People of many different religious traditions have attested to the life changing potential of metaphysical experiences involving the experience of contact with a consciousness beyond one's own However, in this culture, people who have had this type of experience often don't talk about it because others may simply dismiss them as being a crackpot. When such a history is present, however, it can serve as a focus for completely re-framing one's view of the self, the world, and the future, which is the professed aim of cognitive-behavioral psychology and much easier to accomplish.

A 58 year old retired English teacher and mother of five grown children who recently had been divorced after a marriage of forty years came to me for help with depression. She was spending the greater part of each day in bed, with the blankets drawn up over her head. She was taking antidepressants, but they did not seem to help. She responded well to hypnosis; and early in the course of therapy, she mentioned that when she was about sixteen, she had a spontaneous mystical experience: "I could step beyond the ordinary world of reality, and I felt totally loved." I asked her if she would like to revisit this mystical experience as a way of getting over her depression, and she immediately agreed.
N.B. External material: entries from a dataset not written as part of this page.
Metabolic network rhea_KORVE of Koribacter versatilis (strain Ellin345): one group of reactions.

- beta-ketoacyl-[acyl-carrier-protein] synthase III: 3-oxobutanoyl-[ACP] + CoA + CO2 <=> acetyl-CoA + carboxyacetyl-[acyl-carrier protein] [generic compartment 1]. Genes: Acid345_2017
- lipoyl(octanoyl) transferase: octanoyl-[ACP] + L-lysyl-[protein] <=> holo-[ACP] + N(6)-octanoyl-L-lysyl-[protein] [generic compartment 1]. Genes: Acid345_4305
- N(6)-L-threonylcarbamoyladenine synthase: adenosine(37) in tRNA + L-threonylcarbamoyladenylate <=> N(6)-L-threonylcarbamoyladenosine(37) in tRNA + AMP [generic compartment 1]. Genes: Acid345_0494
- phosphate acyltransferase: a fatty acyl-[ACP] + phosphate <=> holo-[ACP] + an acyl phosphate [generic compartment 1]. Genes: Acid345_4145
- UDP-3-O-(3-hydroxymyristoyl)glucosamine N-acyltransferase: holo-[ACP] + a UDP-2-N,3-O-bis[(3R)-3-hydroxyacyl]-alpha-D-glucosamine <=> a (3R)-hydroxyacyl-[ACP] + a UDP-3-O-[(3R)-3-hydroxyacyl]-alpha-D-glucosamine [generic compartment 1]. Genes: Acid345_1935 or Acid345_2345
- glucosamine-1-phosphate N-acetyltransferase: acetyl-CoA + alpha-D-glucosamine 1-phosphate <=> CoA + N-acetyl-alpha-D-glucosamine 1-phosphate + H(+) [generic compartment 1]. Genes: Acid345_1714
- acyl phosphate:glycerol-3-phosphate acyltransferase: a 1-acyl-sn-glycero-3-phosphate + phosphate <=> an acyl phosphate + sn-glycerol 3-phosphate [generic compartment 1]. Genes: Acid345_2138

Group: Transferases: acyltransferases (EC 2.3)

I told her that for best results, it would help if she were to recapture her mystical experience with the same life-changing intensity that she had experienced it the first time. She readily agreed to this also. Pulling out all the stops in order to evoke an experience of life-changing intensity, I hypnotically  guided her to the Multiverse  (Gibbons & Woods, 2016) and suggested suggested that we were reaching down into her vast, untapped potential for feeling happiness and joy. This potential for happiness and joy was flowing out from the innermost depths of her being in many different ways and on many different levels, like water from a hundred secret springs. As these feelings continued to flow without limit, they were healing and cleansing every muscle and fiber and nerve of her body, driving out all of the worry, and all of the stress, and all of the care that she had ever felt, and leaving her glowing from head to toe with such an intensity of happiness that she could not bear it if she were not hypnotized.
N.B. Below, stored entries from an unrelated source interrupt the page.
Pathway: Pantothenate and CoA biosynthesis - Burkholderia ubonensis
KEGG pathway bub00770
Organism: Burkholderia ubonensis (Prokaryotes > Bacteria > Betaproteobacteria > Burkholderia)
Class: Metabolism > Metabolism of cofactors and vitamins

Pantothenate biosynthesis, valine/L-aspartate => pantothenate (module M00119, complete in this genome)
1. L-Valine <=> 3-Methyl-2-oxobutanoic acid. L-Valine + 2-Oxoglutarate <=> 3-Methyl-2-oxobutanoic acid + L-Glutamate (R01214, EC 2.6.1.42). Catalysed by branched-chain amino acid aminotransferase: ilvE (BW23_2263).
2. 3-Methyl-2-oxobutanoic acid => 2-Dehydropantoate. 5,10-Methylenetetrahydrofolate + 3-Methyl-2-oxobutanoic acid + H2O <=> Tetrahydrofolate + 2-Dehydropantoate (R01226, EC 2.1.2.11). Catalysed by 3-methyl-2-oxobutanoate hydroxymethyltransferase: panB (BW23_4234), panB (BW23_984).
3. 2-Dehydropantoate <=> (R)-Pantoate. (R)-Pantoate + NADP+ <=> 2-Dehydropantoate + NADPH + H+ (R02472, EC 1.1.1.169). Catalysed by 2-dehydropantoate 2-reductase: BW23_3062, BW23_5286, BW23_5715.
4. New starting compound: L-Aspartate => beta-Alanine. L-Aspartate <=> beta-Alanine + CO2 (R00489, EC 4.1.1.11). Catalysed by aspartate 1-decarboxylase: panD (BW23_2441).
5. (R)-Pantoate + beta-Alanine => Pantothenate. ATP + (R)-Pantoate + beta-Alanine <=> AMP + Diphosphate + Pantothenate (R02473, EC 6.3.2.1). Catalysed by pantoate--beta-alanine ligase: panC (BW23_2442).

Coenzyme A biosynthesis, pantothenate => CoA (module M00120, complete in this genome)
1. Pantothenate => D-4'-Phosphopantothenate. ATP + Pantothenate <=> ADP + D-4'-Phosphopantothenate (R03018, EC 2.7.1.33). Catalysed by type III pantothenate kinase: coaX (BW23_1978).
2. D-4'-Phosphopantothenate => (R)-4'-Phosphopantothenoyl-L-cysteine. CTP + D-4'-Phosphopantothenate + L-Cysteine <=> CMP + Diphosphate + (R)-4'-Phosphopantothenoyl-L-cysteine (R04231, EC 6.3.2.5). Catalysed by phosphopantothenoylcysteine decarboxylase / phosphopantothenate---cysteine ligase: coaBC (BW23_2372).
3. (R)-4'-Phosphopantothenoyl-L-cysteine => Pantetheine 4'-phosphate. (R)-4'-Phosphopantothenoyl-L-cysteine <=> Pantetheine 4'-phosphate + CO2 (R03269, EC 4.1.1.36). Catalysed by phosphopantothenoylcysteine decarboxylase / phosphopantothenate---cysteine ligase: coaBC.
4. Pantetheine 4'-phosphate <=> Dephospho-CoA. ATP + Pantetheine 4'-phosphate <=> Diphosphate + Dephospho-CoA (R03035, EC 2.7.7.3). Catalysed by pantetheine-phosphate adenylyltransferase: coaD (BW23_2077).
5. Dephospho-CoA => CoA. ATP + Dephospho-CoA <=> ADP + CoA (R00130, EC 2.7.1.24). Catalysed by dephospho-CoA kinase: coaE (BW23_1171).

Pyrimidine degradation, uracil => beta-alanine, thymine => 3-aminoisobutanoate (module M00046, complete in this genome)
1. Uracil <=> 5,6-Dihydrouracil. 5,6-Dihydrouracil + NAD+ <=> Uracil + NADH + H+ (R00977, EC 1.3.1.1). Catalysed by dihydropyrimidine dehydrogenase (NAD+) subunit PreT: BW23_6312; dihydropyrimidine dehydrogenase (NAD+) subunit PreA: BW23_6311.
2. 5,6-Dihydrouracil => 3-Ureidopropionate. 5,6-Dihydrouracil + H2O <=> 3-Ureidopropionate (R02269, EC 3.5.2.2). Catalysed by dihydropyrimidinase: hydA (BW23_6309).
3. 3-Ureidopropionate => beta-Alanine. 3-Ureidopropionate + H2O <=> beta-Alanine + CO2 + Ammonia (R00905, EC 3.5.1.6). Catalysed by beta-ureidopropionase / N-carbamoyl-L-amino-acid hydrolase: BW23_4894, BW23_6313.
4. New starting compound: Thymine => (R)-5,6-Dihydrothymine. (R)-5,6-Dihydrothymine + NAD+ <=> Thymine + NADH + H+ (R11026, EC 1.3.1.1). Catalysed by dihydropyrimidine dehydrogenase (NAD+) subunit PreT: BW23_6312; dihydropyrimidine dehydrogenase (NAD+) subunit PreA: BW23_6311.
5. (R)-5,6-Dihydrothymine => (R)-3-Ureidoisobutyrate. (R)-5,6-Dihydrothymine + H2O <=> (R)-3-Ureidoisobutyrate (R03055, EC 3.5.2.2). Catalysed by dihydropyrimidinase: hydA.
6. (R)-3-Ureidoisobutyrate => (R)-3-Amino-2-methylpropanoate. (R)-3-Ureidoisobutyrate + H2O <=> (R)-3-Amino-2-methylpropanoate + CO2 + Ammonia (R04666, EC 3.5.1.6). Catalysed by beta-ureidopropionase / N-carbamoyl-L-amino-acid hydrolase: BW23_4894, BW23_6313.

Further reactions
- 3-Aminopropanal => beta-Alanine. 3-Aminopropanal + NAD+ + H2O <=> beta-Alanine + NADH + H+ (R00904, EC 1.2.1.3). Catalysed by aldehyde dehydrogenase (NAD+): BW23_2466, BW23_3223, BW23_5972.
- CoA + Apo-[acyl-carrier protein] => Acyl-carrier protein + Adenosine 3',5'-bisphosphate. CoA + Apo-[acyl-carrier protein] <=> Adenosine 3',5'-bisphosphate + Acyl-carrier protein (R01625, EC 2.7.8.7, 2.7.8.-). Catalysed by holo-[acyl-carrier protein] synthase: acpS (BW23_593); 4'-phosphopantetheinyl transferase: BW23_2732.
- Pyruvate => (S)-2-Acetolactate. (S)-2-Acetolactate + CO2 <=> 2 Pyruvate (R00226, EC 2.2.1.6). Catalysed by acetolactate synthase I/II/III large subunit: BW23_1574, ilvB (BW23_2597), BW23_4540, BW23_5499; acetolactate synthase I/III small subunit: ilvN (BW23_2598).
- (S)-2-Acetolactate => (R)-2,3-Dihydroxy-3-methylbutanoate. (R)-2,3-Dihydroxy-3-methylbutanoate + NADP+ <=> (S)-2-Acetolactate + NADPH + H+ (R04439, EC 1.1.1.86). Catalysed by ketol-acid reductoisomerase: ilvC (BW23_2599), BW23_6328.
- (R)-2,3-Dihydroxy-3-methylbutanoate => 3-Methyl-2-oxobutanoic acid. (R)-2,3-Dihydroxy-3-methylbutanoate <=> 3-Methyl-2-oxobutanoic acid + H2O (R04441, EC 4.2.1.9). Catalysed by dihydroxy-acid dehydratase: ilvD (BW23_2420), ilvD (BW23_5350).
- Pantetheine => Pantetheine 4'-phosphate. ATP + Pantetheine <=> ADP + Pantetheine 4'-phosphate (R02971, EC 2.7.1.33). Catalysed by type III pantothenate kinase: coaX.
- N-((R)-Pantothenoyl)-L-cysteine => (R)-4'-Phosphopantothenoyl-L-cysteine. ATP + N-((R)-Pantothenoyl)-L-cysteine <=> ADP + (R)-4'-Phosphopantothenoyl-L-cysteine (R04391, EC 2.7.1.33). Catalysed by type III pantothenate kinase: coaX.

Compounds on the map
CoA; Pyruvate; L-Aspartate; Adenosine 3',5'-bisphosphate; L-Cysteine; beta-Alanine; Uracil; 3-Methyl-2-oxobutanoic acid; L-Valine; Acyl-carrier protein; 5,6-Dihydrouracil; (R)-Pantoate; Spermine; Pantetheine; Pantothenate; Dephospho-CoA; 2-Dehydropantoate; (R)-4-Dehydropantoate; (R)-3,3-Dimethylmalate; Pantetheine 4'-phosphate; 3-Ureidopropionate; D-4'-Phosphopantothenate; Apo-[acyl-carrier protein]; N-((R)-Pantothenoyl)-L-cysteine; (R)-2,3-Dihydroxy-3-methylbutanoate; (R)-4'-Phosphopantothenoyl-L-cysteine; 3-Aminopropanal; Pantothenol; (S)-2-Acetolactate; (R)-4-Phosphopantoate

Modules complete in this genome
- Valine/isoleucine biosynthesis, pyruvate => valine / 2-oxobutanoate => isoleucine (M00019)
- Pyrimidine degradation, uracil => beta-alanine, thymine => 3-aminoisobutanoate (M00046)
- Pantothenate biosynthesis, valine/L-aspartate => pantothenate (M00119)
- Coenzyme A biosynthesis, pantothenate => CoA (M00120)

Related pathways
- Glycolysis / Gluconeogenesis; Pyrimidine metabolism; Alanine, aspartate and glutamate metabolism; Cysteine and methionine metabolism; Arginine and proline metabolism; beta-Alanine metabolism; Propanoate metabolism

She remained outwardly impassive as I continued in this vein, emphasizing that this happiness was greater and more intense than anything she had ever hoped for, dreamed of, longed for, or imagined, I suggested that when she returned from hypnosis, she would not be able to bring all of this intensity back with her, because it would be more than she could bear in the everyday state of consciousness in which we live and move and have our being. But nevertheless, it would transform her life, and turn each new day into a thing of wondrous beauty.

Her depression lifted within two more sessions. Because she was a Buddhist, it was easy to frame her mystical experience as evidence that true happiness comes from within. She no longer remains in bed all day, and frequently goes out to go shopping, play cards or to visit with friends. Her demeanor is pleasant, relaxed, and cheerful. She is continuing to come in for monthly sessions in order to keep her orientation focused on the positive aspects of life, and as a means of continuing her personal and spiritual development.

The client's youngest daughter, who has had a great many personal difficulties of her own, has recently moved in with her. Even though she frequently serves as a lightning rod for her daughter's wrath, the client has remained impassive, and has managed to maintain a generally congenial relationship with her (when the daughter is on speaking terms!)